5-20-2012 - Sampled mead. Already amazingly clear. Tastes 'green' but already has a pronounced pineapple character. I have been ruminating on the amazing nature of these fermentations and have decided that mead #13 will push the envelope even further, taking the original gravity to 1.160 or thereabouts and using even more pineapples. I have decided to start this mead next weekend, if I can get the pineapples. Called the Co-op and talked to the produce manager who called back a couple of days later and said they are going to get a shipment of ripe Maui Gold Extra-Sweet Pineapples on Wednesday the 23rd. They'll be on sale, too! I'm going to go in and get them!

=========================

5-27-2012 - uncapped, smelled it and layered with CO2. Has a wonderfully 'gummy' pineapple smell. SG: 1.010 pH: 4.4

=========================

5-31-2012 - Racked mead - 2nd racking.

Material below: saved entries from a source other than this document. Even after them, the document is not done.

Pentose Phosphate Pathway in Escherichia coli str. K-12 substr. MG1655
Subsystem of DHQTi (BioSystemsUM/BioISO), a genome-scale metabolic model of Escherichia coli str. K-12 substr. MG1655. It holds 12 reactions and 15 genes.

1. glucose 6-phosphate dehydrogenase, EC 1.1.1.49
   D-Glucose 6-phosphate + NADP+ <=> 6-phospho-D-glucono-1,5-lactone + H+ + NADPH  (cytoplasm)
   Genes: zwf

2. 6-phosphogluconolactonase, EC 3.1.1.31
   6-phospho-D-glucono-1,5-lactone + H2O => 6-Phospho-D-gluconate + H+  (cytoplasm)
   Genes: pgl

3. 6-phosphogluconate dehydratase, EC 4.2.1.12
   6-Phospho-D-gluconate => 2-Dehydro-3-deoxy-D-gluconate 6-phosphate + H2O  (cytoplasm)
   Genes: edd

4. 2-dehydro-3-deoxy-phosphogluconate aldolase, EC 4.1.2.14
   2-Dehydro-3-deoxy-D-gluconate 6-phosphate => Glyceraldehyde 3-phosphate + Pyruvate  (cytoplasm)
   Genes: eda

5. transaldolase, EC 2.2.1.2
   Glyceraldehyde 3-phosphate + Sedoheptulose 7-phosphate <=> D-Erythrose 4-phosphate + D-Fructose 6-phosphate  (cytoplasm)
   Genes: talA or talB

6. Sedoheptulose 1,7-bisphosphate D-glyceraldehyde-3-phosphate-lyase, EC 4.1.2.13
   Sedoheptulose 1,7-bisphosphate <=> Dihydroxyacetone phosphate + D-Erythrose 4-phosphate  (cytoplasm)
   Genes: fbaA

7. transketolase, EC 2.2.1.1
   D-Erythrose 4-phosphate + D-Xylulose 5-phosphate <=> D-Fructose 6-phosphate + Glyceraldehyde 3-phosphate  (cytoplasm)
   Genes: tktA or tktB

8. transketolase, EC 2.2.1.1
   alpha-D-Ribose 5-phosphate + D-Xylulose 5-phosphate <=> Glyceraldehyde 3-phosphate + Sedoheptulose 7-phosphate  (cytoplasm)
   Genes: tktA or tktB

9. phosphofructokinase (s7p), EC 2.7.1.11
   ATP + Sedoheptulose 7-phosphate => ADP + H+ + Sedoheptulose 1,7-bisphosphate  (cytoplasm)
   Genes: pfkA

10. phosphogluconate dehydrogenase, EC 1.1.1.44
   6-Phospho-D-gluconate + NADP+ => CO2 + NADPH + D-Ribulose 5-phosphate  (cytoplasm)
   Genes: gnd

11. ribulose 5-phosphate 3-epimerase, EC 5.1.3.1
   D-Ribulose 5-phosphate <=> D-Xylulose 5-phosphate  (cytoplasm)
   Genes: sgcE or rpe

12. ribose-5-phosphate isomerase, EC 5.3.1.6
   alpha-D-Ribose 5-phosphate <=> D-Ribulose 5-phosphate  (cytoplasm)
   Genes: rpiA or rpiB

Mead already pretty clear (though still a bit cloudy). Tastes pretty good (though still quite young). Bear in mind that this mead's fermentation was fed and aerated for longer than it should have been; the fermentation was so fast that I was unaware of it and kept feeding and aerating with oxygen for two days longer than should have been the case. It does have a very faint sherry-like quality but this is quite faint (so far) and it is otherwise quite nice, even though it is far from mature.

pH: 4.7
Specific Gravity: 1.010

=========================

9-1-2012 - Tasted mead - The sherry-like taste has become quite pronounced ... as I feared it would. This mead may turn out OK but I very much doubt it. The sherry-like quality is obvious and, though not unpleasant, is NOT what I want. I'm going to rack it and let it age further but I suspect that it is a cooking sherry. Damn! Damn! Damn!

Actually, I should note that another, earlier batch I made that went down Sherry Lane turned out to be a very passable sherry and is quite good both for drinking (when one wants sherry) and in cooking things like chicken and fish, etc. Perhaps the gods will smile on me with this one, too.

In future, I WILL monitor the first day's fermentation activity at 4-hour intervals, when doing pineapple meads (or ANY fermentation that gallops along like the pineapple ones have) and base my feeding and aeration regime on the rate of fermentation.

=========================

Best Wishes!

Chevette Girl
09-04-2012, 11:09 AM
I always check the SG every time I aerate for the first few days just to monitor in case I have a wild fermentation like this :)

And sherry's not so bad when you want sherry. I've intentionally oxidized a few of my wines and meads just to get the hint of that flavour.